**Records from a data collection**
[Start of section]

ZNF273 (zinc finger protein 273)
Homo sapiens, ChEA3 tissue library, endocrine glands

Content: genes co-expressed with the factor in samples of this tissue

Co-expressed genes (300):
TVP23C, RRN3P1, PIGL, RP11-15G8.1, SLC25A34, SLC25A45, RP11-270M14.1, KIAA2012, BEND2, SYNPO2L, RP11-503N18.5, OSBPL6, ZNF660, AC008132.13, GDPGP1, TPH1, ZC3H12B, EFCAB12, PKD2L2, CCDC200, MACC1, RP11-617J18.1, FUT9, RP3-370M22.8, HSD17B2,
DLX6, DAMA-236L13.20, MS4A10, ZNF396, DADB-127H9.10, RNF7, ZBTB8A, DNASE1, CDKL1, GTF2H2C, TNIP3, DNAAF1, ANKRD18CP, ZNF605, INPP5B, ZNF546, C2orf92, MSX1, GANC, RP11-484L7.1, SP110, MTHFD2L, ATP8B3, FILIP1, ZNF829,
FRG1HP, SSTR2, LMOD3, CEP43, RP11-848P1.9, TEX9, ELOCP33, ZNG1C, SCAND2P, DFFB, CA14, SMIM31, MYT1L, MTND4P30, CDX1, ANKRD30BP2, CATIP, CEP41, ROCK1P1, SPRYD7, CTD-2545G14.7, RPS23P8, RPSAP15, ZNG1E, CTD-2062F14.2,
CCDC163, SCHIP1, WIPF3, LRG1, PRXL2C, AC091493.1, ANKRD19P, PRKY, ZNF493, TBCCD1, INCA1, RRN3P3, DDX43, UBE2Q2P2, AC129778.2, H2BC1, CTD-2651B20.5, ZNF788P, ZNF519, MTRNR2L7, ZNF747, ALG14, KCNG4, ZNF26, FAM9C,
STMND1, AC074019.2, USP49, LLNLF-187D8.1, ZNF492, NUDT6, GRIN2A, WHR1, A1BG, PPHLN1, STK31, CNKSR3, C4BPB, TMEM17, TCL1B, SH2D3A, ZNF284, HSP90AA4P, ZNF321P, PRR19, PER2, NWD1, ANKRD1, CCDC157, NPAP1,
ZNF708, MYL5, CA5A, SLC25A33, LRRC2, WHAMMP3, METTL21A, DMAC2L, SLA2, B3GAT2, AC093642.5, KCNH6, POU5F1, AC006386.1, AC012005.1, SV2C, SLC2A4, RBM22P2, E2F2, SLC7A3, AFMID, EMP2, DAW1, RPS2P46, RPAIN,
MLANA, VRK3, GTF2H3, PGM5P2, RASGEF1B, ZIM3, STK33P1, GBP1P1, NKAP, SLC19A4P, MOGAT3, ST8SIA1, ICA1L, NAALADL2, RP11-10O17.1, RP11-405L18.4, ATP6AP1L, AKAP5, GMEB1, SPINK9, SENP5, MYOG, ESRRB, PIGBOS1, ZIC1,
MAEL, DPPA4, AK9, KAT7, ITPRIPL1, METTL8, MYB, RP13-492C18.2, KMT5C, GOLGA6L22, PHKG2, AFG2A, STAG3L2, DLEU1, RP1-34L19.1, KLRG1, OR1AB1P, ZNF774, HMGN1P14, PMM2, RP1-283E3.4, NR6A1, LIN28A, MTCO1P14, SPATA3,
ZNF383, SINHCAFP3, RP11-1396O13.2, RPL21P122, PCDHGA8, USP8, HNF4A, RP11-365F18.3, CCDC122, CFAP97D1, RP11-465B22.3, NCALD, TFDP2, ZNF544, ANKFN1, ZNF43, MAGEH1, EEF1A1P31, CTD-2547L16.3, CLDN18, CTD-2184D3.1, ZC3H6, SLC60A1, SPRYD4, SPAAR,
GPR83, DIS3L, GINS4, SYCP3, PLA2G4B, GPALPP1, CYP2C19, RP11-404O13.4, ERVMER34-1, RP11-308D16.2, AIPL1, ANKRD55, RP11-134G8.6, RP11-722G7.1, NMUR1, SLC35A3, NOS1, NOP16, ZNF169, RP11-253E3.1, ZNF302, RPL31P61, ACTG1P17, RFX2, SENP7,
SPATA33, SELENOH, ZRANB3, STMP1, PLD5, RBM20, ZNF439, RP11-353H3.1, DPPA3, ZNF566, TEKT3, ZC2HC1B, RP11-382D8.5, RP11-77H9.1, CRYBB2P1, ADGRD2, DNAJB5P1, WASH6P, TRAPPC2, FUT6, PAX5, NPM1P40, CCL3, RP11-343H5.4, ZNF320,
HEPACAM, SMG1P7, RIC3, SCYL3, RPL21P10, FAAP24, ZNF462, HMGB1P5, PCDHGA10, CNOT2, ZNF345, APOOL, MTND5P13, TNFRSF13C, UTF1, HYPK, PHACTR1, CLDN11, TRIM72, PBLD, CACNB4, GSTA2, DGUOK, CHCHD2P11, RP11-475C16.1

[End of section]

**Activity**
Produce the records once again, exactly as they stand above.

**Exercise result**
ZNF273 (zinc finger protein 273)
Homo sapiens, ChEA3 tissue library, endocrine glands

Content: genes co-expressed with the factor in samples of this tissue

Co-expressed genes (300):
TVP23C, RRN3P1, PIGL, RP11-15G8.1, SLC25A34, SLC25A45, RP11-270M14.1, KIAA2012, BEND2, SYNPO2L, RP11-503N18.5, OSBPL6, ZNF660, AC008132.13, GDPGP1, TPH1, ZC3H12B, EFCAB12, PKD2L2, CCDC200, MACC1, RP11-617J18.1, FUT9, RP3-370M22.8, HSD17B2,
DLX6, DAMA-236L13.20, MS4A10, ZNF396, DADB-127H9.10, RNF7, ZBTB8A, DNASE1, CDKL1, GTF2H2C, TNIP3, DNAAF1, ANKRD18CP, ZNF605, INPP5B, ZNF546, C2orf92, MSX1, GANC, RP11-484L7.1, SP110, MTHFD2L, ATP8B3, FILIP1, ZNF829,
FRG1HP, SSTR2, LMOD3, CEP43, RP11-848P1.9, TEX9, ELOCP33, ZNG1C, SCAND2P, DFFB, CA14, SMIM31, MYT1L, MTND4P30, CDX1, ANKRD30BP2, CATIP, CEP41, ROCK1P1, SPRYD7, CTD-2545G14.7, RPS23P8, RPSAP15, ZNG1E, CTD-2062F14.2,
CCDC163, SCHIP1, WIPF3, LRG1, PRXL2C, AC091493.1, ANKRD19P, PRKY, ZNF493, TBCCD1, INCA1, RRN3P3, DDX43, UBE2Q2P2, AC129778.2, H2BC1, CTD-2651B20.5, ZNF788P, ZNF519, MTRNR2L7, ZNF747, ALG14, KCNG4, ZNF26, FAM9C,
STMND1, AC074019.2, USP49, LLNLF-187D8.1, ZNF492, NUDT6, GRIN2A, WHR1, A1BG, PPHLN1, STK31, CNKSR3, C4BPB, TMEM17, TCL1B, SH2D3A, ZNF284, HSP90AA4P, ZNF321P, PRR19, PER2, NWD1, ANKRD1, CCDC157, NPAP1,
ZNF708, MYL5, CA5A, SLC25A33, LRRC2, WHAMMP3, METTL21A, DMAC2L, SLA2, B3GAT2, AC093642.5, KCNH6, POU5F1, AC006386.1, AC012005.1, SV2C, SLC2A4, RBM22P2, E2F2, SLC7A3, AFMID, EMP2, DAW1, RPS2P46, RPAIN,
MLANA, VRK3, GTF2H3, PGM5P2, RASGEF1B, ZIM3, STK33P1, GBP1P1, NKAP, SLC19A4P, MOGAT3, ST8SIA1, ICA1L, NAALADL2, RP11-10O17.1, RP11-405L18.4, ATP6AP1L, AKAP5, GMEB1, SPINK9, SENP5, MYOG, ESRRB, PIGBOS1, ZIC1,
MAEL, DPPA4, AK9, KAT7, ITPRIPL1, METTL8, MYB, RP13-492C18.2, KMT5C, GOLGA6L22, PHKG2, AFG2A, STAG3L2, DLEU1, RP1-34L19.1, KLRG1, OR1AB1P, ZNF774, HMGN1P14, PMM2, RP1-283E3.4, NR6A1, LIN28A, MTCO1P14, SPATA3,
ZNF383, SINHCAFP3, RP11-1396O13.2, RPL21P122, PCDHGA8, USP8, HNF4A, RP11-365F18.3, CCDC122, CFAP97D1, RP11-465B22.3, NCALD, TFDP2, ZNF544, ANKFN1, ZNF43, MAGEH1, EEF1A1P31, CTD-2547L16.3, CLDN18, CTD-2184D3.1, ZC3H6, SLC60A1, SPRYD4, SPAAR,
GPR83, DIS3L, GINS4, SYCP3, PLA2G4B, GPALPP1, CYP2C19, RP11-404O13.4, ERVMER34-1, RP11-308D16.2, AIPL1, ANKRD55, RP11-134G8.6, RP11-722G7.1, NMUR1, SLC35A3, NOS1, NOP16, ZNF169, RP11-253E3.1, ZNF302, RPL31P61, ACTG1P17, RFX2, SENP7,
SPATA33, SELENOH, ZRANB3, STMP1, PLD5, RBM20, ZNF439, RP11-353H3.1, DPPA3, ZNF566, TEKT3, ZC2HC1B, RP11-382D8.5, RP11-77H9.1, CRYBB2P1, ADGRD2, DNAJB5P1, WASH6P, TRAPPC2, FUT6, PAX5, NPM1P40, CCL3, RP11-343H5.4, ZNF320,
HEPACAM, SMG1P7, RIC3, SCYL3, RPL21P10, FAAP24, ZNF462, HMGB1P5, PCDHGA10, CNOT2, ZNF345, APOOL, MTND5P13, TNFRSF13C, UTF1, HYPK, PHACTR1, CLDN11, TRIM72, PBLD, CACNB4, GSTA2, DGUOK, CHCHD2P11, RP11-475C16.1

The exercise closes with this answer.